The escalating conflict in Gaza this past fortnight frays all well-intended political and faith-based efforts at peacemaking in the Middle East. There is plenty of blame to pass around.
Ekklesia
News – HCEF
Not least is the pressing issue of religion and politics – or rather, the way in which religion can be co-opted by all sides to justify violence in the name of 'right'.
Despite the goodwill of policy makers and peacemakers, revenge and bloodshed continue to define the century-old Israeli-Palestine relationship.
What bearing do disputed biblical texts have on this? Is peace possible in the Middle East? What are the non-military options and resources needed to achieve long term peace?
This month I will be accompanying Gene Stoltzfus, founder and Director Emeritus of the Christian Peacemaker Teams (www.cpt.org), as he embarks on a busy tour (17 January – 1 February 2009) in the United Kingdom.
The purpose is to provide a perspective on these issues and to share Gene's considerable field experience in global peacemaking.
Since 1988, Gene and CPT successfully placed violence-reduction teams in crisis situations and militarized areas around the world — including Hebron, Iraq, and Colombia — at the invitation of local peace and human rights workers.

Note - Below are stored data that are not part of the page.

Phospholipid metabolism in Mycobacterium gastri

Class: Lipid metabolism. Proteins placed by automatic annotation (unreviewed entries).

Other members. Genes: AWC07_08065 (A0A1X1VHG6), AWC07_02245 (A0A1X1VW99)
Phospholipid metabolism in Georgenia ruanii

Class: Lipid metabolism. Proteins placed by automatic annotation (unreviewed entries).

Other members. Genes: pgsA (GB882_00220, A0A7J9UTJ3), GB882_08005 (A0A7J9UVI1)
Organism: Dorea phocaeensis. Proteins placed by automatic annotation (unreviewed entries).

Member: acyl phosphate:glycerol-3-phosphate acyltransferase (EC 2.3.1.275). Genes: plsY (G5A66_05335, A0A850HH38)
  an acyl phosphate + sn-glycerol 3-phosphate = a 1-acyl-sn-glycero-3-phosphate + phosphate [RHEA:34075]
Member: phosphate acyltransferase (EC 2.3.1.274). Genes: plsX (G5A66_00115, A0A850HEL0)
  a fatty acyl-[ACP] + phosphate = an acyl phosphate + holo-[ACP] [RHEA:42292]

Pathway: phospholipid metabolism (lipid metabolism) in Dorea phocaeensis.
Phospholipid metabolism in Halosaccharopolyspora lacisalsi

Class: Lipid metabolism. Proteins placed by automatic annotation (unreviewed entries).

Other members. Genes: FHX42_000726 (A0A839DVG4)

Additionally, Christian Peacemaker Teams has trained hundreds of committed peacemakers ready to risk injury and death in bold attempts to transform lethal conflict through creative acts of nonviolence.
Their work in Iraq, which goes far beyond the often simplistic picture generated by the media around the hostage crisis in 2005-6, has recently been cited for its significance by Seymour Hersh in The New Yorker.
In light of the most violent century in our modern history, Gene Stoltzfus will be coming over from North America to meet with twenty or more faith-based and community groups across the UK, to share success stories of active global peacemaking, and to discuss nonviolence as a practical Christian option.
Stoltzfus grew up in Aurora, then a rural town in Northeast Ohio, where his parents gave leadership in a Mennonite Church and his father was the pastor. He graduated in Sociology from Goshen College in Indiana and holds an M.A. in South and Southeast Asian Studies from American University and a Master of Divinity from Associated Mennonite Biblical Seminaries in Elkhart, Indiana.
Christian Peacemaker Teams are galvanised around a challenging question posed in 1984 by Mennonite theologian and just=peace activist Ron Sider: "What would happen if Christians devoted the same discipline and self-sacrifice to nonviolent peacemaking that armies devote to war?"
Aiming to enlist the whole church in an organized, nonviolent alternative to war, today CPT is involved in bridge-building and standing against violence in some of the world's most demanding hotspots. This is very far from armchair pacifism. It is about taking responsibility – without arms.
CPT embraces the vision of unarmed intervention waged by committed peacemakers ready to embrace the personal and shared risk of transforming lethal conflict through the nonviolent power of God’s truth and love.
Initiated by Mennonites, Brethren and Quakers with broad ecumenical participation, CPT’s ministry of Biblically-based and spiritually-centered peacemaking emphasizes creative public witness, nonviolent direct action and protection of human rights.
A strategy developed thoughtfully over the years has taught Christian Peacemaker Teams that:
* trained, skilled, international teams can work effectively to support local efforts toward nonviolent peacemaking;
* “getting in the way” of injustice through direct nonviolent intervention, public witness and reporting to the larger world community can make a difference;
* peace team work engages congregations, meetings and support groups at home to play a key advocacy role with policy makers.